Two-dimensional knot

A class of isotopic imbeddings of the two-dimensional sphere $ S ^ {2} $ in the four-dimensional one $ S ^ {4} $. The condition of local planarity is usually imposed. The method of study consists in considering sections of $ S ^ {2} $ by a bundle of three-dimensional parallel planes. The fundamental problem is whether or not the knot will be trivial if its group $ \pi _ {1} ( S ^ {4} \setminus S ^ {2} ) $ is isomorphic to $ \mathbf Z $. It is known that in such a case the complement $ S ^ {4} \setminus S ^ {2} $ has the homotopy type of $ S ^ {1} $.
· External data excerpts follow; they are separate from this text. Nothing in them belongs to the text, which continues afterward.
# Endothelial cell, Blood, Lung Cancer

Organism: Mus musculus
Source: CellMarker 2.0
Tissue: Blood
Condition: Lung Cancer

Marker genes (3):
- Ly6c1 (lymphocyte antigen 6 family member C1): experiment (PMID 35145525)
- Mcam (melanoma cell adhesion molecule): reported as CD146; experiment (PMID 35145525)
- Pecam1 (platelet/endothelial cell adhesion molecule 1): experiment (PMID 35145525)

Cell Ontology: CL:0000115
Papers: Picturing of the Lung Tumor Cellular Composition by Multispectral Flow Cytometry. Frontiers in immunology 2022 (PMID 35145525)
Cholinergic Neuron, Brain
Mus musculus, CellMarker 2.0

Cell Ontology: CL:0000108
Papers: Single nuclei RNA sequencing of the rat AP and NTS following GDF15 treatment. Molecular metabolism 2021 (PMID 34942400)
Tissue: Brain
Condition: normal

Marker genes (1):
- Slc5a7 (solute carrier family 5 (choline transporter), member 7): experiment (PMID 34942400)
Organism: Mus musculus
Source: CellMarker 2.0
Tissue: Muscle
Condition: normal

Marker genes (1):
- PDGFR-alpha: experiment (PMID 27582000)

Cell type: Mesenchymal progenitor cell, Muscle
Cell Ontology: CL:0000134
Papers: Roles of chondroitin sulfate proteoglycan 4 in fibrogenic/adipogenic differentiation in skeletal muscle tissues. Experimental cell research 2016 (PMID 27582000)
# Neutrophil, Fetal liver

Organism: Mus musculus
Source: CellMarker 2.0
Tissue: Fetal liver
Condition: normal

Marker genes (3):
- Ly6g (lymphocyte antigen 6 family member G): experiment (PMID 32690901)
- S100a8 (S100 calcium binding protein A8 (calgranulin A)): experiment (PMID 32690901)
- Stfa2l1 (stefin A2 like 1): experiment (PMID 32690901)

Cell Ontology: CL:0000775
Papers: Comparative analysis of cell lineage differentiation during hepatogenesis in humans and mice at the single-cell transcriptome level. Cell research 2020 (PMID 32690901)
Cell type: Dendritic cell, Brain
Species: Mus musculus
Database: CellMarker 2.0
Cell Ontology: CL:0000451
Papers: Single-cell profiling identifies myeloid cell subsets with distinct fates during neuroinflammation. Science (New York, N.Y.) 2019 (PMID 30679343) | A single-cell atlas of mouse brain macrophages reveals unique transcriptional identities shaped by ontogeny and tissue environment. Nature neuroscience 2019 (PMID 31061494) | CCR2 deficiency alters activation of microglia subsets in traumatic brain injury. Cell reports 2021 (PMID 34551293)
Tissue: Brain
Condition: normal

Marker genes (6):
- Batf3 (basic leucine zipper transcription factor, ATF-like 3): experiment (PMID 30679343)
- Clec9a (C-type lectin domain family 9, member a): experiment (PMID 30679343)
- Flt3 (FMS-like tyrosine kinase 3): experiment (PMID 30679343, 34551293)
- H2-Aa (histocompatibility 2, class II antigen A, alpha): experiment (PMID 31061494)
- Itgae (integrin alpha E, epithelial-associated): experiment (PMID 30679343)
- Zbtb46 (zinc finger and BTB domain containing 46): experiment (PMID 30679343, 34551293)
# Corneal cell, Cornea

Organism: Mus musculus
Source: CellMarker 2.0
Tissue: Cornea
Condition: normal

Marker genes (2):
- Krt12 (keratin 12): experiment (PMID 33984282)
- Slurp1 (secreted Ly6/Plaur domain containing 1): experiment (PMID 33984282)

Papers: Discrete limbal epithelial stem cell populations mediate corneal homeostasis and wound healing. Cell stem cell 2021 (PMID 33984282)
Organism: Mus musculus
Source: CellMarker 2.0
Tissue: Femur bone
Condition: normal

Marker genes (1):
- Acp5 (acid phosphatase 5, tartrate resistant): reported as TRAP; experiment (PMID 33637693)

Cell type: Osteoclast, Femur bone
Cell Ontology: CL:0000092
Papers: Nrf2 epigenetic derepression induced by running exercise protects against osteoporosis. Bone research 2021 (PMID 33637693)
Organism: Mus musculus
Source: CellMarker 2.0
Tissue: Lung
Condition: Renal adenocarcinoma

Marker genes (2):
- Cldn5 (claudin 5): experiment (PMID 34133923)
- Pecam1 (platelet/endothelial cell adhesion molecule 1): experiment (PMID 34133923)

Cell type: Endothelial cell, Lung, Renal adenocarcinoma
Cell Ontology: CL:0000115
Papers: Tumor vessel co-option probed by single-cell analysis. Cell reports 2021 (PMID 34133923)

A $ 3 $- ribbon in $ S ^ {4} $ is the image $ D ^ {3} $ of an immersion $ \phi : \Delta ^ {3} \rightarrow S ^ {4} $, where $ \Delta ^ {3} $ is the three-dimensional disc, such that: 1) $ \phi \mid _ {\partial \Delta ^ {3} } $ is an imbedding; 2) the self-intersection of $ \phi $ consists of a finite number of pairwise non-intersecting two-dimensional discs $ D _ {1} \dots D _ {n} $; and 3) the pre-image $ \phi ^ {-} 1 ( D _ {i} ) $ of each disc $ D _ {i} $ is a union of two discs $ D _ {i} ^ \prime $ and $ D _ {i} ^ {\prime\prime} $ such that

$$ D _ {i} ^ \prime \cap D _ {i} ^ {\prime\prime} = \emptyset ,\ \ D _ {i} ^ \prime \subset \mathop{\rm int} \Delta ^ {3} ,\ \ \partial D _ {i} ^ {\prime\prime} = D _ {i} ^ {\prime\prime} \cap \partial \Delta ^ {3} . $$

The image of the boundary $ \partial \Delta ^ {3} $ is a two-dimensional knot in $ S ^ {4} $. The knots thus obtained are said to be ribbon knots. This is one of the most thoroughly studied class of two-dimensional knots. Any two-dimensional ribbon knot is the boundary of some three-dimensional submanifold of the sphere $ S ^ {4} $ which is homeomorphic either to the disc $ \Delta ^ {3} $ or to the connected sum of some number of $ ( S ^ {1} \times S ^ {2} ) \setminus \Delta ^ {3} $. A two-dimensional ribbon knot is trivial if and only if the fundamental group of its complement is isomorphic to $ \mathbf Z $. A group $ G $ is the group of some two-dimensional ribbon knot in $ S ^ {4} $ if and only if it has a Wirtinger presentation (i.e. a presentation $ | x _ {1} \dots x _ {n} : r _ {1} \dots r _ {m} | $, where each relation has the form $ x _ {i} = \omega _ {i , j } x _ {j} \omega _ {i , j } ^ {-} 1 $) in which the number of relations is one smaller than the number of generators and $ G / [ G , G ] = \mathbf Z $.

The class of groups of all two-dimensional knots has not yet been fully described. It is known that this class is wider than that of the one-dimensional knots in $ S ^ {3} $ but smaller than the class of groups of $ k $- dimensional knots in $ S ^ {k+} 2 $, $ k \geq 3 $. The latter class has been fully characterized (cf. Multi-dimensional knot). The following properties are displayed by two-dimensional knot groups (but not, in general, by the groups of three-dimensional knots in $ S ^ {5} $):

$$ \mathop{\rm dim} H _ {2} ( G ^ \prime , \mathbf Q ) \leq \mathop{\rm dim} \ H _ {1} ( G ^ \prime , \mathbf Q ) , $$

where $ G ^ \prime = [ G , G ] $ is the commutator subgroup; on the finite group $ T = \mathop{\rm Tors} ( G ^ \prime / G ^ {\prime\prime} ) $ there exists a non-degenerate symmetric form $ L : T \otimes T \rightarrow \mathbf Q / \mathbf Z $ such that for any $ m \in G $, $ x , y \in T $ one has $ L ( x , y ) = L ( \tau x , \tau y ) $, where $ \tau : T \rightarrow T $ is the automorphism induced in $ G $ by conjugation with the element $ m $.

The calculation of $ \pi _ {2} ( S ^ {4} \setminus S ^ {2} ) $ has been done only for special types of two-dimensional knots, e.g. those obtained by Artin's construction, ribbon knots and fibred knots.